▶ [Saved entries]:

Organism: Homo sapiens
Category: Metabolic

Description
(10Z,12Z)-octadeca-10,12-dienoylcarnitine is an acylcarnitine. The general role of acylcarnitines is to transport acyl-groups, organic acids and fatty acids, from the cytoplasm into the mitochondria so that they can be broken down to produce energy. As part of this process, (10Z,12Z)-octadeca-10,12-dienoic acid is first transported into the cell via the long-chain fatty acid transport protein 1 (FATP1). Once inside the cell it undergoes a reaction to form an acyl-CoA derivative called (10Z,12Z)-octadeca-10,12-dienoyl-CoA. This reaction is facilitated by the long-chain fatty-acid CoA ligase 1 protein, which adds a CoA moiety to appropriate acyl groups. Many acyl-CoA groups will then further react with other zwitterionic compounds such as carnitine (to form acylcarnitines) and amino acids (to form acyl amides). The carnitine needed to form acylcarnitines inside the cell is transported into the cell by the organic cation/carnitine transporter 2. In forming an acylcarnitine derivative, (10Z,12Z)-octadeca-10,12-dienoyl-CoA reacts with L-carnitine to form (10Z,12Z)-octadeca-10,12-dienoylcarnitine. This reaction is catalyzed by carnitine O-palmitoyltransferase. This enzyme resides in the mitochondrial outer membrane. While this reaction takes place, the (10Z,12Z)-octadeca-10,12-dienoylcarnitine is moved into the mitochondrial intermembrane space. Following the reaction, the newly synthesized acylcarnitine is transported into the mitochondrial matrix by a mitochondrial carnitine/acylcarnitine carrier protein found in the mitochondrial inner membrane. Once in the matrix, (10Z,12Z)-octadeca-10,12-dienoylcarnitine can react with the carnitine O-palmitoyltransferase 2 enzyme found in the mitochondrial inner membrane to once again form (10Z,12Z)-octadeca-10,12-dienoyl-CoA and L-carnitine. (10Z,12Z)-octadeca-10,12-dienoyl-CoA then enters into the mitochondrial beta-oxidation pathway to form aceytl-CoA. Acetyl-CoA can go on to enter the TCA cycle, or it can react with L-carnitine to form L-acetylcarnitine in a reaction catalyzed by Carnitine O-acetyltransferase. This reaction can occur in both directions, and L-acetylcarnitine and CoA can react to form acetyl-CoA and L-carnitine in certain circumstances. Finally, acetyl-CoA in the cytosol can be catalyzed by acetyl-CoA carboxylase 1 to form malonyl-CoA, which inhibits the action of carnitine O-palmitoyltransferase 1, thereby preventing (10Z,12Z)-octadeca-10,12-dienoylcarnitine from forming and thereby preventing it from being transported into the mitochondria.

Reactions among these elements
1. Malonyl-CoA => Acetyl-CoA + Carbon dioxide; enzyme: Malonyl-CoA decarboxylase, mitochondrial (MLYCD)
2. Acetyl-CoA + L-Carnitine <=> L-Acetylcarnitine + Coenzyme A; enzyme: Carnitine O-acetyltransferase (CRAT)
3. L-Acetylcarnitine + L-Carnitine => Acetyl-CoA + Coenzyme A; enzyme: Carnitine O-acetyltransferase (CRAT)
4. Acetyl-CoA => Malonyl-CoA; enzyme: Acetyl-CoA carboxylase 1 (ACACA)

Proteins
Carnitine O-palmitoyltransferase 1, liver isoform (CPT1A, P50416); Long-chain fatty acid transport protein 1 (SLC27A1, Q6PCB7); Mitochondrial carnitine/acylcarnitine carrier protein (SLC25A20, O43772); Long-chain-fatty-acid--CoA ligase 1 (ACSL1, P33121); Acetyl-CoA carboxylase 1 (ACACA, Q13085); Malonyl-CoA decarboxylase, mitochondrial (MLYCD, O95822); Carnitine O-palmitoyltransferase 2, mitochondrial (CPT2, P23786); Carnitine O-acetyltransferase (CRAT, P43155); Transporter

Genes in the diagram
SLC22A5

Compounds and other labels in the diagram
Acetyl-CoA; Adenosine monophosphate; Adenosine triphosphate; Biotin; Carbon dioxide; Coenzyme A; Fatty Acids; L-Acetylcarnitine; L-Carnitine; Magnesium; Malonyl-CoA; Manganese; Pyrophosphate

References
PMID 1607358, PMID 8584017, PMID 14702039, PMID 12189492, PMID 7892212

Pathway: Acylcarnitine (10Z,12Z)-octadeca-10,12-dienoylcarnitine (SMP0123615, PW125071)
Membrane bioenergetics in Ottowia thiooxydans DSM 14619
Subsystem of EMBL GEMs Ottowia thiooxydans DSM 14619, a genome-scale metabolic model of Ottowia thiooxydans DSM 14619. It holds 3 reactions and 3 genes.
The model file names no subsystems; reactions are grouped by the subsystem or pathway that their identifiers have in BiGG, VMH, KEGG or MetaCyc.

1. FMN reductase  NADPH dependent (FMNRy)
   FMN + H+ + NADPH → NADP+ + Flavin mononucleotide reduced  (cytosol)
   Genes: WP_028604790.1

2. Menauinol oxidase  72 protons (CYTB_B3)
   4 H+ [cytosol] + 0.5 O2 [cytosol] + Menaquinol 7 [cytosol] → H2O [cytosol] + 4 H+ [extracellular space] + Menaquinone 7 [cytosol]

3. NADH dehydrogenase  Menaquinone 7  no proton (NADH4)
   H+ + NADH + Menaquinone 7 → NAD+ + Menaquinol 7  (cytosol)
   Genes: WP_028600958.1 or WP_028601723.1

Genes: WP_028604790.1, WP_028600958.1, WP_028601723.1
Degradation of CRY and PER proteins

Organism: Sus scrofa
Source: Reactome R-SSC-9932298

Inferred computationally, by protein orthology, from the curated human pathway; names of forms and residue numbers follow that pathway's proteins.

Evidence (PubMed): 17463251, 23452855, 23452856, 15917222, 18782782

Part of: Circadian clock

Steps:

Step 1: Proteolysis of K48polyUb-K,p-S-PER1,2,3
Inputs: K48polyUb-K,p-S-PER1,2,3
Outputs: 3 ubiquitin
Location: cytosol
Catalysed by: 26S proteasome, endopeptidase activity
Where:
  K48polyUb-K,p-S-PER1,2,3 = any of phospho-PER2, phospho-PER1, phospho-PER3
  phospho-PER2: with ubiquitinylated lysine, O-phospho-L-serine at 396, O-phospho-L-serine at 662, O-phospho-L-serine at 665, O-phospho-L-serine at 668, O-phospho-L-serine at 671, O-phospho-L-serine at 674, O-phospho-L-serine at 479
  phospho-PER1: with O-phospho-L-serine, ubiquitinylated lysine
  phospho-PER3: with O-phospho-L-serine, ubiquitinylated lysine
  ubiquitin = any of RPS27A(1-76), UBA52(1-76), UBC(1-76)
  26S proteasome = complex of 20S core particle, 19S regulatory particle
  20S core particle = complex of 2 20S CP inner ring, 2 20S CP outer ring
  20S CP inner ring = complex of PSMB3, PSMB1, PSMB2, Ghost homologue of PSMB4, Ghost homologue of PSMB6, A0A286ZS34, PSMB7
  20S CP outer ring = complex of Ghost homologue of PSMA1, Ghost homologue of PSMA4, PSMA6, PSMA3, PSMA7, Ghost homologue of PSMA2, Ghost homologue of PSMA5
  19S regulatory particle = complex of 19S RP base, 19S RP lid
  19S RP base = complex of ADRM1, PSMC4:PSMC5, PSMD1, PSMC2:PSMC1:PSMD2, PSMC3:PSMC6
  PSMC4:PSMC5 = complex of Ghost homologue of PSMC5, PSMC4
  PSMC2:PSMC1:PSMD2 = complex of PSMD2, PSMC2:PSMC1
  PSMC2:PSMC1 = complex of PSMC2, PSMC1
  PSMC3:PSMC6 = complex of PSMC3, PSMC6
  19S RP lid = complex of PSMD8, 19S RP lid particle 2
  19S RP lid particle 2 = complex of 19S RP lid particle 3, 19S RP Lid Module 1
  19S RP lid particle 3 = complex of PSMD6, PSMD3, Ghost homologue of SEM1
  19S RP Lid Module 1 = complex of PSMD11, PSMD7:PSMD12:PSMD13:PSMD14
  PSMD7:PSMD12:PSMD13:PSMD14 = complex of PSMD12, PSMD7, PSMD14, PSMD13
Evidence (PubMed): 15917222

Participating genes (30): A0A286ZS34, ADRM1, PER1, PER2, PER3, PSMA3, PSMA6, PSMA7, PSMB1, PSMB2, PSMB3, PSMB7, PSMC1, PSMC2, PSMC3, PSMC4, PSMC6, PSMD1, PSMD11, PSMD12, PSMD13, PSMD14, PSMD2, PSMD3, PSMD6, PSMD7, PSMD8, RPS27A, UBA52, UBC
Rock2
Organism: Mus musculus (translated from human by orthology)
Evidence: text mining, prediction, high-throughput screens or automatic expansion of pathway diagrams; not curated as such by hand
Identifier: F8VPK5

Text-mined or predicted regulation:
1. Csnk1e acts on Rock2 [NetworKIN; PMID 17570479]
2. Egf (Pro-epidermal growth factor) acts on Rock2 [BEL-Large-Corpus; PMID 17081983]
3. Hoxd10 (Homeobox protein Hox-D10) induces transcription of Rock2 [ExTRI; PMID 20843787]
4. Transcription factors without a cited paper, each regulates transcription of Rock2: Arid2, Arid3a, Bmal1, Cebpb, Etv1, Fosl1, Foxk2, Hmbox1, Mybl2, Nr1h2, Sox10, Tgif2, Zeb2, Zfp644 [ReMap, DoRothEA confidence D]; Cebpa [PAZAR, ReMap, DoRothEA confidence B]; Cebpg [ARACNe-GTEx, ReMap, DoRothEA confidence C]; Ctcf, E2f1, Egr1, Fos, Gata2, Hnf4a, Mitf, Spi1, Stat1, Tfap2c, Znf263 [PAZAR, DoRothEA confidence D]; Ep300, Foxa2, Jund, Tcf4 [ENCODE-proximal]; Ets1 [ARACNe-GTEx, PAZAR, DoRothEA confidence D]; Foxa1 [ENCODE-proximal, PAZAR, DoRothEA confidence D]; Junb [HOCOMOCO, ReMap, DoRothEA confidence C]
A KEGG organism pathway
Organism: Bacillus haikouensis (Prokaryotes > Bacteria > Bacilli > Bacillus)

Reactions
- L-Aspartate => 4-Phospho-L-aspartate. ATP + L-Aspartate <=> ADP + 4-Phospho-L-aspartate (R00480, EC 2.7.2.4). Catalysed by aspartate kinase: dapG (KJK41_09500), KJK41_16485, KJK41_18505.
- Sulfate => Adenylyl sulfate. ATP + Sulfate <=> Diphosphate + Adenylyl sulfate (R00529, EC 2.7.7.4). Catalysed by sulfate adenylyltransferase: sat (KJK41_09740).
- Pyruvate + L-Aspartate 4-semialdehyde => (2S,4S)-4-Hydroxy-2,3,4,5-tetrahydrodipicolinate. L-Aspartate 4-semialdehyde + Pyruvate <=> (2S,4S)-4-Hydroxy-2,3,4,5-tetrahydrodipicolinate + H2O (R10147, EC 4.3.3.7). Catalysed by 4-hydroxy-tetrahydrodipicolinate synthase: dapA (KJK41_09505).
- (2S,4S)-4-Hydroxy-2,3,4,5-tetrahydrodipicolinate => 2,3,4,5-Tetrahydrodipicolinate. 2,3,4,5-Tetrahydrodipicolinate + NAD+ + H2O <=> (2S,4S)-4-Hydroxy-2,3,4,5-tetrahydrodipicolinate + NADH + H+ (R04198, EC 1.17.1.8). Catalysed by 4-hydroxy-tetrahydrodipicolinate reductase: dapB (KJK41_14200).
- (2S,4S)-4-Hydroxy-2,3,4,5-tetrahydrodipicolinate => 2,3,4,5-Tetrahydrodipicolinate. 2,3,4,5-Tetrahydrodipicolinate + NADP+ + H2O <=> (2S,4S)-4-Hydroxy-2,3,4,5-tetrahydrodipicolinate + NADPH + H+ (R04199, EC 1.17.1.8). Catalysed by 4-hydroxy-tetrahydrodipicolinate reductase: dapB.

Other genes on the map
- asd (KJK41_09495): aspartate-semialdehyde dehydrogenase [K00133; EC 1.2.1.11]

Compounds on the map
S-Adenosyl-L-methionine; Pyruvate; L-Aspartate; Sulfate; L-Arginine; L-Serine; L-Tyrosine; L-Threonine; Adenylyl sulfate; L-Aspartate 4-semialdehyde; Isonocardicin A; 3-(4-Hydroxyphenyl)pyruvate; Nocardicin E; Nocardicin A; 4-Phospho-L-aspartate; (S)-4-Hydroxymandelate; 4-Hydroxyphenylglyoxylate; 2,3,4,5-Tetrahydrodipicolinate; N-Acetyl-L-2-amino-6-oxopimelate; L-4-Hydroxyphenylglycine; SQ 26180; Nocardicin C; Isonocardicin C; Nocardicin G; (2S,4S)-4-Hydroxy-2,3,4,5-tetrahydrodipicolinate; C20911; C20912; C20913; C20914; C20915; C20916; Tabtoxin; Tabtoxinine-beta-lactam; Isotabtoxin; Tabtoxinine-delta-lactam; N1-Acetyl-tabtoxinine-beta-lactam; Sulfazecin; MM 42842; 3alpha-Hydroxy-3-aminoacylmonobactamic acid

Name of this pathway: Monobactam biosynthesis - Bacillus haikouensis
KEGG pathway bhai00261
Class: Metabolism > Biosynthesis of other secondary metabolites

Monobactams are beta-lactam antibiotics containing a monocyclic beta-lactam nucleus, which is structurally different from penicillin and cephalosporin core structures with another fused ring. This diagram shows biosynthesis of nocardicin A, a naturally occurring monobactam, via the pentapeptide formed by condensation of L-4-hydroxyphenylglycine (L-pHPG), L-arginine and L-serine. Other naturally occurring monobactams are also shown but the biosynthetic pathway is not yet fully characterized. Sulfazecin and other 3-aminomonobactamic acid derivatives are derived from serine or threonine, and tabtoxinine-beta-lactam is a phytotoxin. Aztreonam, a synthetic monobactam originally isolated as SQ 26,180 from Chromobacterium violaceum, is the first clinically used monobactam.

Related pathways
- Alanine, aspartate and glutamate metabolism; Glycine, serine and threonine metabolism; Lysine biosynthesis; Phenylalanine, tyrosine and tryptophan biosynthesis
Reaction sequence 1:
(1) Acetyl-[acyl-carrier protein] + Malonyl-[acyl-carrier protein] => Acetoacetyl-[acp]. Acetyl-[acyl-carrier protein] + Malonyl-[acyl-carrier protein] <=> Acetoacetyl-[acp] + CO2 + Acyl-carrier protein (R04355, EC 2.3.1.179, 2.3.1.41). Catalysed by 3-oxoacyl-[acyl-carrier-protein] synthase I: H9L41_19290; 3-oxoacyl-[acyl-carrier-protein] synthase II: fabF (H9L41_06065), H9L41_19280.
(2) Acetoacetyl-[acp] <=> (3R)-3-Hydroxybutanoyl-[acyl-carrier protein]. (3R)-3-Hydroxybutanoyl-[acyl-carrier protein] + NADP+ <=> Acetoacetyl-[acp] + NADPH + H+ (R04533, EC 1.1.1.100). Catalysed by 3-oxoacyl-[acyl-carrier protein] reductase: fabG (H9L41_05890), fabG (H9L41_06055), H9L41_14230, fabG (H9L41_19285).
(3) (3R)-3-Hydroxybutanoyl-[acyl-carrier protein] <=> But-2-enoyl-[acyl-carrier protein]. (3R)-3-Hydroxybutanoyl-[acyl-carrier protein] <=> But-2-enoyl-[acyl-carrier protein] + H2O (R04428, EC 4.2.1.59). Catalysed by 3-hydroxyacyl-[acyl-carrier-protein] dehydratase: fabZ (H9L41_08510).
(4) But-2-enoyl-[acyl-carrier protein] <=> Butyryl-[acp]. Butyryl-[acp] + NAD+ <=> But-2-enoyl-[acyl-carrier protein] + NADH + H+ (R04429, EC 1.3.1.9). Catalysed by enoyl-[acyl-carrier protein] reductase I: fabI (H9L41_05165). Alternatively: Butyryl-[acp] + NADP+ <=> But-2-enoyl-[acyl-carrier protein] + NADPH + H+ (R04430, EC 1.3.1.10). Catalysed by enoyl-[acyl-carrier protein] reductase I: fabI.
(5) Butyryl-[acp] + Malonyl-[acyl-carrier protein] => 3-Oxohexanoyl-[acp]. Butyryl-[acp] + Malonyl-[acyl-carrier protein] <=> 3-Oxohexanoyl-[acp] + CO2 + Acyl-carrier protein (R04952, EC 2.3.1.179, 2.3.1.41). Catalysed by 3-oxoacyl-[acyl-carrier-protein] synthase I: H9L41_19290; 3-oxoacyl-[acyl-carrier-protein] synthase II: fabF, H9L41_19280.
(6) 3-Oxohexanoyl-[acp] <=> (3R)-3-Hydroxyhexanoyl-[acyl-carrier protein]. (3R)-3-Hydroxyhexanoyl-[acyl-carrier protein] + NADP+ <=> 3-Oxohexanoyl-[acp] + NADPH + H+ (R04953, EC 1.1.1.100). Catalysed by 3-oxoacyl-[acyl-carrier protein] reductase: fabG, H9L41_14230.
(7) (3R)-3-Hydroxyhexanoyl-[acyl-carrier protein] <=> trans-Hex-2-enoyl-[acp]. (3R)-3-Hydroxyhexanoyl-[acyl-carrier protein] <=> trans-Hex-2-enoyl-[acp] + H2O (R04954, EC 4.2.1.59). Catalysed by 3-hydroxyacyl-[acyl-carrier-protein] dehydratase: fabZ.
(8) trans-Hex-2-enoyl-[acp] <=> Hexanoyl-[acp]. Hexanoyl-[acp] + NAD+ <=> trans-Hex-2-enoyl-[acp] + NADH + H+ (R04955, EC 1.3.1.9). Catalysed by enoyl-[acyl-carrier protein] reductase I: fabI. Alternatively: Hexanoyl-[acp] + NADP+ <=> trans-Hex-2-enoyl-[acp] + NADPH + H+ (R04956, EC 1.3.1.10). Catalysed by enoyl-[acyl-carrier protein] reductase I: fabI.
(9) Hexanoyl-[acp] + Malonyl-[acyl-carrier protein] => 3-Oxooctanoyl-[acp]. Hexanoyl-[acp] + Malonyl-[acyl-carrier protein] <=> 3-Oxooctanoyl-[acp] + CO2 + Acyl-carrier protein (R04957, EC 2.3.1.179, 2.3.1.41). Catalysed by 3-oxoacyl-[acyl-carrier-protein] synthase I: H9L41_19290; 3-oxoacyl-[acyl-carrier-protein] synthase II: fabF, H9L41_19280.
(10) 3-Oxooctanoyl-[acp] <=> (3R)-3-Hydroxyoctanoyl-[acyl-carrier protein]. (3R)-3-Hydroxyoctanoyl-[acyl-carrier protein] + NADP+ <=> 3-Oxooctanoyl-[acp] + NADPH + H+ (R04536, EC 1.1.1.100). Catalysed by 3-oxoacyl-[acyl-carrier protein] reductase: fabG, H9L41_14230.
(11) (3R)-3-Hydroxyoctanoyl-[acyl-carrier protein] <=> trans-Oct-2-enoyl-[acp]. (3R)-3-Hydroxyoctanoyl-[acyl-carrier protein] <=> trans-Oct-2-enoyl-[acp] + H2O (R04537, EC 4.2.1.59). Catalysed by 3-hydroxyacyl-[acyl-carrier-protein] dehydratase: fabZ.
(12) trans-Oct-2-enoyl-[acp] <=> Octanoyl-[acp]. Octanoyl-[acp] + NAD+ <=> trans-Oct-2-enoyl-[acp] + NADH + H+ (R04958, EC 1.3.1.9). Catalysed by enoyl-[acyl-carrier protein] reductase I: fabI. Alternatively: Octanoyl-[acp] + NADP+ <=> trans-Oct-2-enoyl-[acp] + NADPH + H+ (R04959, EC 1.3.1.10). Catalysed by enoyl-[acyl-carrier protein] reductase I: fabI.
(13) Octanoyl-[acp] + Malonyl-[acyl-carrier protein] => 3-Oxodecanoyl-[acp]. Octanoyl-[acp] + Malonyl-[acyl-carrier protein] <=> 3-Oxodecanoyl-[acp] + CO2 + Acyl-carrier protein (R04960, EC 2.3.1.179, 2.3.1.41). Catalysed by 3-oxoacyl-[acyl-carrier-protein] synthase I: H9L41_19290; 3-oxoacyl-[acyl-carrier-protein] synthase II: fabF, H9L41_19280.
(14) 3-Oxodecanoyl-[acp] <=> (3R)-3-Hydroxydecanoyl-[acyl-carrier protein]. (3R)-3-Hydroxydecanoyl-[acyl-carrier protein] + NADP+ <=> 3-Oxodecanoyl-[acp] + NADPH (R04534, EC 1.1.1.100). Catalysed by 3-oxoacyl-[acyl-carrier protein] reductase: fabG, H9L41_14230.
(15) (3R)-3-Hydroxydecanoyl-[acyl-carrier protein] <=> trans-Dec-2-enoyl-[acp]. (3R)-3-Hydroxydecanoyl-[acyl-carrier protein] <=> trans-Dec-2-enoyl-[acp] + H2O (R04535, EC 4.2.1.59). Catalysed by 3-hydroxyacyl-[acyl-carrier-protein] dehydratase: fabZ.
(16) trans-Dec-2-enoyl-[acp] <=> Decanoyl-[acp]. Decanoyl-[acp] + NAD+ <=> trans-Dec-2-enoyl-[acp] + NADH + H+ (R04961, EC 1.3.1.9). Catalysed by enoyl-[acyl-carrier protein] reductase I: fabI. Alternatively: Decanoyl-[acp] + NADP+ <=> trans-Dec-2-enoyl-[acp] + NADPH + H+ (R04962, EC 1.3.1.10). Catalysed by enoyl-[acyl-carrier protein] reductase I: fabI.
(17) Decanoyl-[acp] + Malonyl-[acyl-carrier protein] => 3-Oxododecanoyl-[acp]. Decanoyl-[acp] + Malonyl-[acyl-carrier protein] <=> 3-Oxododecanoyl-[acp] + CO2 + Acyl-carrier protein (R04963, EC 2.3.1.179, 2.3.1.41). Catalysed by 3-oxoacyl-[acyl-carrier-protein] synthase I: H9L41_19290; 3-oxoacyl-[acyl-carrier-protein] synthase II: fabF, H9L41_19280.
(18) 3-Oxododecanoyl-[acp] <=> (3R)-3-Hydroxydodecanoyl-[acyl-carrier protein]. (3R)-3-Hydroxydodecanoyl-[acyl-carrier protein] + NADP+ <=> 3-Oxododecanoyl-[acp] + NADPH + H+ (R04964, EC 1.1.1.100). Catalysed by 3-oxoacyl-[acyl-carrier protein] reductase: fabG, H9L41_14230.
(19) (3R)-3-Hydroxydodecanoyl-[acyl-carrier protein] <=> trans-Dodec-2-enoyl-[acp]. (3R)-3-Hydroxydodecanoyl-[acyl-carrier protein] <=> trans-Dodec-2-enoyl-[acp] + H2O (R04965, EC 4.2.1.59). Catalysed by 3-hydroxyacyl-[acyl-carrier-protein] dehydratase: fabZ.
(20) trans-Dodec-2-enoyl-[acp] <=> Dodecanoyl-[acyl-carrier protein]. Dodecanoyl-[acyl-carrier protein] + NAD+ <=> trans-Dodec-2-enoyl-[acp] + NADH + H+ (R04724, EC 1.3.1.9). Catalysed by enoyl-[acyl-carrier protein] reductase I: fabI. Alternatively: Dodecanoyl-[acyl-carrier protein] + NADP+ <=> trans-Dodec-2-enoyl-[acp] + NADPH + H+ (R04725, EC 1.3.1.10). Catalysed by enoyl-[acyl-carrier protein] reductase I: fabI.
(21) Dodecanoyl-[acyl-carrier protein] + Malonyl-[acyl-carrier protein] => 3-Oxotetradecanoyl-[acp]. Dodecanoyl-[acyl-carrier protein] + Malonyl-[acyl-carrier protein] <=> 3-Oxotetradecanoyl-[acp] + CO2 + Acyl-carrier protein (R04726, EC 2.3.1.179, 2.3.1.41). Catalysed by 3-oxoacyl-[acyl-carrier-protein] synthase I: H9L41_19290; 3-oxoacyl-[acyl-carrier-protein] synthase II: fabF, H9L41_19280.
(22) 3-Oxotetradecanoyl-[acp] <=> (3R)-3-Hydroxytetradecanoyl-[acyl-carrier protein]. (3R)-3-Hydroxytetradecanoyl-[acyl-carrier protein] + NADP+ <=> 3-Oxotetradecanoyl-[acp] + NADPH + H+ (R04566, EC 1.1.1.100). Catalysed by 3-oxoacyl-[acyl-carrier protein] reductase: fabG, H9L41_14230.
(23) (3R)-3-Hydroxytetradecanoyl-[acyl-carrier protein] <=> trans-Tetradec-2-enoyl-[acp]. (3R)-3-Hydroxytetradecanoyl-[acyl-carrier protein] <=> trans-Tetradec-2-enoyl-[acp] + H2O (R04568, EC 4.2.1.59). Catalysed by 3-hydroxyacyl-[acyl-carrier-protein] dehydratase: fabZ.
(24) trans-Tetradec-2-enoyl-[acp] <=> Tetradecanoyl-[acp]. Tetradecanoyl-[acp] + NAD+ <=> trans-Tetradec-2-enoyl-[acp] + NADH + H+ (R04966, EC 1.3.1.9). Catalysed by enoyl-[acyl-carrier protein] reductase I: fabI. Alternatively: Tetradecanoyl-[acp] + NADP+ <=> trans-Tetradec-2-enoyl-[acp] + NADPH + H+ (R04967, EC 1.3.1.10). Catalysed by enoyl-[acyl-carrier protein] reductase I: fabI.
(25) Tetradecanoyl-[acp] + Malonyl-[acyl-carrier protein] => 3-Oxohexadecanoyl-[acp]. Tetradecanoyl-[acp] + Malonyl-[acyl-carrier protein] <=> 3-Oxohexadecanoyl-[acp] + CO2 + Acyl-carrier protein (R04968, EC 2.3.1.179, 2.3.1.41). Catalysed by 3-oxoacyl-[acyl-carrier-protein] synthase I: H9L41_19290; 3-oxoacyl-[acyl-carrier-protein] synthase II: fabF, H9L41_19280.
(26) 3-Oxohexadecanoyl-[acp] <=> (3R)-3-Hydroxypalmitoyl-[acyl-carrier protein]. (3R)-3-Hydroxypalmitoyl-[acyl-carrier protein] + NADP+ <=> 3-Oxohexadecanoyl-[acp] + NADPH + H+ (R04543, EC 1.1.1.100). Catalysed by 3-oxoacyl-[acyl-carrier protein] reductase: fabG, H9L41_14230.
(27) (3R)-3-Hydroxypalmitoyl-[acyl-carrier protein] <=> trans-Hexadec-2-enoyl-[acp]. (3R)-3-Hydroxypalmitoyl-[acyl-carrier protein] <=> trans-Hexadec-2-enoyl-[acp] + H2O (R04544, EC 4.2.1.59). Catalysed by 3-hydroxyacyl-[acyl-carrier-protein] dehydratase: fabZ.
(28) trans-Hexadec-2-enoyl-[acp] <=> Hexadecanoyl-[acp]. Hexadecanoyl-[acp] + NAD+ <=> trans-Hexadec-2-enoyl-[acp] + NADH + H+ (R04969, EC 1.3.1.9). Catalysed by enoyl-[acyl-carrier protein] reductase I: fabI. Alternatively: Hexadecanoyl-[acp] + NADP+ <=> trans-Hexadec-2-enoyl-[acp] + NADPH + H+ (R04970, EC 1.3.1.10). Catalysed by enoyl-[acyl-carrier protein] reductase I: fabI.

▶ [PROBLEM TO WORK ON]: All that is wanted is an exact copy of the lines above from the one with "Part of: Circadian clock" through the one with "19S RP Lid Module 1 = complex", with both ends included.

▶ [ANSWER TO THE PROBLEM]:
Part of: Circadian clock

Steps:

Step 1: Proteolysis of K48polyUb-K,p-S-PER1,2,3
Inputs: K48polyUb-K,p-S-PER1,2,3
Outputs: 3 ubiquitin
Location: cytosol
Catalysed by: 26S proteasome, endopeptidase activity
Where:
  K48polyUb-K,p-S-PER1,2,3 = any of phospho-PER2, phospho-PER1, phospho-PER3
  phospho-PER2: with ubiquitinylated lysine, O-phospho-L-serine at 396, O-phospho-L-serine at 662, O-phospho-L-serine at 665, O-phospho-L-serine at 668, O-phospho-L-serine at 671, O-phospho-L-serine at 674, O-phospho-L-serine at 479
  phospho-PER1: with O-phospho-L-serine, ubiquitinylated lysine
  phospho-PER3: with O-phospho-L-serine, ubiquitinylated lysine
  ubiquitin = any of RPS27A(1-76), UBA52(1-76), UBC(1-76)
  26S proteasome = complex of 20S core particle, 19S regulatory particle
  20S core particle = complex of 2 20S CP inner ring, 2 20S CP outer ring
  20S CP inner ring = complex of PSMB3, PSMB1, PSMB2, Ghost homologue of PSMB4, Ghost homologue of PSMB6, A0A286ZS34, PSMB7
  20S CP outer ring = complex of Ghost homologue of PSMA1, Ghost homologue of PSMA4, PSMA6, PSMA3, PSMA7, Ghost homologue of PSMA2, Ghost homologue of PSMA5
  19S regulatory particle = complex of 19S RP base, 19S RP lid
  19S RP base = complex of ADRM1, PSMC4:PSMC5, PSMD1, PSMC2:PSMC1:PSMD2, PSMC3:PSMC6
  PSMC4:PSMC5 = complex of Ghost homologue of PSMC5, PSMC4
  PSMC2:PSMC1:PSMD2 = complex of PSMD2, PSMC2:PSMC1
  PSMC2:PSMC1 = complex of PSMC2, PSMC1
  PSMC3:PSMC6 = complex of PSMC3, PSMC6
  19S RP lid = complex of PSMD8, 19S RP lid particle 2
  19S RP lid particle 2 = complex of 19S RP lid particle 3, 19S RP Lid Module 1
  19S RP lid particle 3 = complex of PSMD6, PSMD3, Ghost homologue of SEM1
  19S RP Lid Module 1 = complex of PSMD11, PSMD7:PSMD12:PSMD13:PSMD14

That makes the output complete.